Poster Presentation 8th Venoms to Drugs 2023

Structure–activity relationships of tst2: a novel trpv1 inhibitory peptide from the Australian sea anemone telmatactis stephensoni (#110)

Renad Albar 1 , Khaled Elnahriry 1 , Dorothy Wai 1 , Lauren Ashwood 2 , Muhammad Naseem 3 , Tibor Szanto 3 , Gyorgy Panyi 3 , Peter Prentis 2 4 , Ray Norton 1 5
  1. Medicinal Chemistry, Monash Institute of Pharmaceutical Sciences, Monash University, Parkville, Victoria, Australia
  2. School of Biology and Environmental Science, Faculty of Science, Queensland University of Technology, Brisbane, QLD 4000, Australia
  3. Department of Biophysics and Cell biology, Faculty of Medicine, University of Debrecen, 4032, Debrecen, Hungary
  4. Centre for Agriculture and the Bioeconomy, Queensland University of Technology, Brisbane, QLD 4000, Australia
  5. ARC Centre for Fragment-Based Design, Monash University, Parkville, Victoria 3052, Australia

Sea anemones are a rich source of peptide toxins known to display a diverse range of biological activities, especially targeting membrane proteins such as ion channels, receptors and transporters.

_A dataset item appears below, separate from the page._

Organism: Hanseniaspora uvarum. Proteins placed by automatic annotation (unreviewed entries).

Other members. Genes: AWRI3580_g3058 (A0A1E5RIM9)

Pathway: iron-sulfur cluster biosynthesis (cofactor biosynthesis) in Hanseniaspora uvarum.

These peptide toxins and their analogues are typically highly stable and selective for their molecular targets. This enables the investigation of their potential as molecular tools, insecticides, and therapeutics [1]. Recent transcriptomic and proteomic analyses of the sea anemone Telmatactis stephensoni identified a novel 38-residue peptide, designated Tst2 [2]. We determined the solution structure of Tst2 based on NMR data [3], revealing that it adopts an inhibitor cystine knot (ICK) structural motif [4]. The biological activity profile of Tst2 was assessed against various ion channels using electrophysiological assays. Tst2 showed > 50% inhibition of the transient receptor potential subfamily V member 1 (TRPV1) at 100 nM [3]. This relatively potent TRPV1 inhibitor may therefore be an interesting lead for the development of novel analgesics and anti-inflammatory drugs. We are currently exploring the structure-activity relationship of Tst2 to identify the key residues for TRPV1 inhibition.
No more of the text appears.